The UUID generated by that function looks like this:
```
10246xxx-xxxx-4xxx-Nxxx-xxxxxxxxxxxx
```
Here, as in the previous examples, `1` is environment number (e.g. production), `0246` is microshard number, `4` is the UUID version field, and `N` is a so-called "variant". All other digits are randomly generated. 
Notice that `id_gen_uuid()` replaces the first several digits in the string representation of UUID with the information regarding environment and microshard numbers. This trick doesn't cut too much of the UUID's entropy (UUID is 16 bytes; compare it to 8 bytes of `bigint`), but allows to use UUIDs in microsharded environment.
Also, you need to use type `String` and not `ID` for the fields that hold an UUID data. This applies to `id` property and to all "foreign key like" fields.
## Why Using Database Generated IDs?
Let's get back to the previous example of an ID field definition:
```typescript
const schema = new PgSchema(
"users",
{
id: { type: ID, autoInsert: "id_gen()" },
...
},
...
);
```
Also, the corresponding SQL table schema in every microshard is:
```sql
CREATE TABLE users(
id bigint PRIMARY KEY DEFAULT id_gen(),
...
)
```
(In case you want IDs as UUID, use the built-in PostgreSQL type `uuid` instead of `bigint`.)

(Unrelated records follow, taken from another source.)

KBase model GCF_000270305.1: Valine, leucine and isoleucine biosynthesis
Organism: Clostridium sp. SY8519
8 reactions and 6 genes.
The model file names no subsystems; reactions are grouped by the subsystem or pathway that their identifiers have in BiGG, VMH, KEGG or MetaCyc.

- H2O + Acetyl-CoA + 3-Methyl-2-oxobutanoate -> CoA + H+ + 2-Isopropylmalate in the cytosol. acetyl-CoA:3-methyl-2-oxobutanoate C-acetyltransferase (thioester-hydrolysing, carboxymethyl-forming) (EC 2.3.3.13, 4.1.3.12), encoded by CXIVA_RS01155.
- 2-Isopropylmalate <-> H2O + 2-Isopropylmaleate in the cytosol. 2-Isopropylmalate hydro-lyase (EC 4.2.1.33), encoded by CXIVA_RS12100 or CXIVA_RS12105 or (CXIVA_RS12105 and CXIVA_RS12100).
- 3-Isopropylmalate <-> H2O + 2-Isopropylmaleate in the cytosol. 3-Isopropylmalate hydro-lyase (EC 4.2.1.33), encoded by CXIVA_RS12100 or CXIVA_RS12105 or (CXIVA_RS12105 and CXIVA_RS12100).
- 2-Aceto-2-hydroxybutanoate <-> (R)-3-Hydroxy-3-methyl-2-oxopentanoate in the cytosol. (S)-2-Aceto-2-hydroxybutanoate:NADP+ oxidoreductase (isomerizing) (EC 1.1.1.86, 5.4.99.3), encoded by CXIVA_RS12110.
- NADP + 2,3-Dihydroxy-3-methylvalerate <-> NADPH + H+ + (R)-3-Hydroxy-3-methyl-2-oxopentanoate in the cytosol. (R)-2,3-Dihydroxy-3-methylpentanoate:NADP+ oxidoreductase (isomerizing) (EC 1.1.1.86), encoded by CXIVA_RS12110.
- NAD + 3-Isopropylmalate <-> NADH + H+ + 2-isopropyl-3-oxosuccinate in the cytosol. 3-Isopropylmalate:NAD+ oxidoreductase (EC 1.1.1.85), encoded by CXIVA_RS11000.
- 2,3-Dihydroxy-3-methylvalerate -> H2O + 3MOP in the cytosol. (R)-2,3-Dihydroxy-3-methylpentanoate hydro-lyase (EC 4.2.1.9), encoded by CXIVA_RS11005.
- NADP + 2,3-Dihydroxy-isovalerate <-> NADPH + H+ + 2-Oxo-3-hydroxyisovalerate in the cytosol. (R)-2,3-Dihydroxy-3-methylbutanoate:NADP+ oxidoreductase (isomerizing) (EC 1.1.1.86), encoded by CXIVA_RS12110.
# Cardiolipin Biosynthesis CL(11:0/a-15:0/23:0/23:0) (SMP0186217)

Organism: Homo sapiens
Category: Metabolite Pathway / Metabolic

## Description
Cardiolipin (CL) is an important component of the inner mitochondrial membrane where it constitutes about 20% of the total lipid composition. It is essential for the optimal function of numerous enzymes that are involved in mitochondrial energy metabolism (Wikipedia). Cardiolipin biosynthesis occurs mainly in the mitochondria, but there also exists an alternative synthesis route for CDP-diacylglycerol that takes place in the endoplasmic reticulum. This second route may supplement this pathway. All membrane-localized enzymes are coloured dark green in the image. First, dihydroxyacetone phosphate (or glycerone phosphate) from glycolysis is used by the cytosolic enzyme glycerol-3-phosphate dehydrogenase [NAD(+)] to synthesize sn-glycerol 3-phosphate. Second, the mitochondrial outer membrane enzyme glycerol-3-phosphate acyltransferase esterifies an acyl-group to the sn-1 position of sn-glycerol 3-phosphate to form 1-acyl-sn-glycerol 3-phosphate (lysophosphatidic acid or LPA). Third, the enzyme 1-acyl-sn-glycerol-3-phosphate acyltransferase converts LPA into phosphatidic acid (PA or 1,2-diacyl-sn-glycerol 3-phosphate) by esterifying an acyl-group to the sn-2 position of the glycerol backbone. PA is then transferred to the inner mitochondrial membrane to continue cardiolipin synthesis. Fourth, magnesium-dependent phosphatidate cytidylyltransferase catalyzes the conversion of PA into CDP-diacylglycerol. Fifth, CDP-diacylglycerol--glycerol-3-phosphate 3-phosphatidyltransferase synthesizes phosphatidylglycerophosphate (PGP). Sixth, phosphatidylglycerophosphatase and protein-tyrosine phosphatase dephosphorylates PGP to form phosphatidylglycerol (PG). Last, cardiolipin synthase catalyzes the synthesis of cardiolipin by transferring a phosphatidyl group from a second CDP-diacylglycerol to PG. It requires a divalent metal cation cofactor.

## References
PMID 16678169, PMID 21173190, PMID 22409430, PMID 18238778, PMID 24549054, PMID 7772607, PMID 14702039, PMID 17974005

### id\_gen() is Mentioned in Two Places
Technically, you don't have to include `DEFAULT id_gen()` clause in your SQL table definition. For Ent Framework to operate, it's fully enough to define just `autoInsert="id_gen()"`.
But we strongly advise to have both. Otherwise, you won't be able to e.g. connect to a node with `psql` and run `INSERT INTO users ...` safely, without thinking of IDs generation. It will also be hard to build database triggers if they insert `users` rows. 
### autoInsert is a String Property, not a Callback
You probably wondered, why doesn't Ent Framework support `autoInsert` being a TypeScript callback? Why do we always ask the _database_ to generate IDs, why don't we support application code ID generation (especially for UUIDs)?
There are several reasons for this.
1. As mentioned above, the best practice is to have the `autoInsert` expression defined in both Ent Framework schema and in the SQL table definition. Thus, we need an approach available in both TypeScript and SQL worlds; that is using an SQL expression as a string. (BTW, for non-ID fields, other available values for `autoInsert` are: `"now()"`, `"NULL"` or even `"'{}'"` for e.g. an empty array.)
2. When building batched INSERTs, Ent Framework uses the expression from `autoInsert` directly in the batched SQL queries.
3. If an Ent class has `beforeInsert` triggers, Ent Framework runs the expressions from `autoInsert` in a separate query, so the generated IDs are available in `beforeInsert` triggers early, even though the row is not yet inserted into the table. This allows to build "eventually consistent" logic without transactions. See more details about this in [triggers.md](../getting-started/triggers.md "mention") article.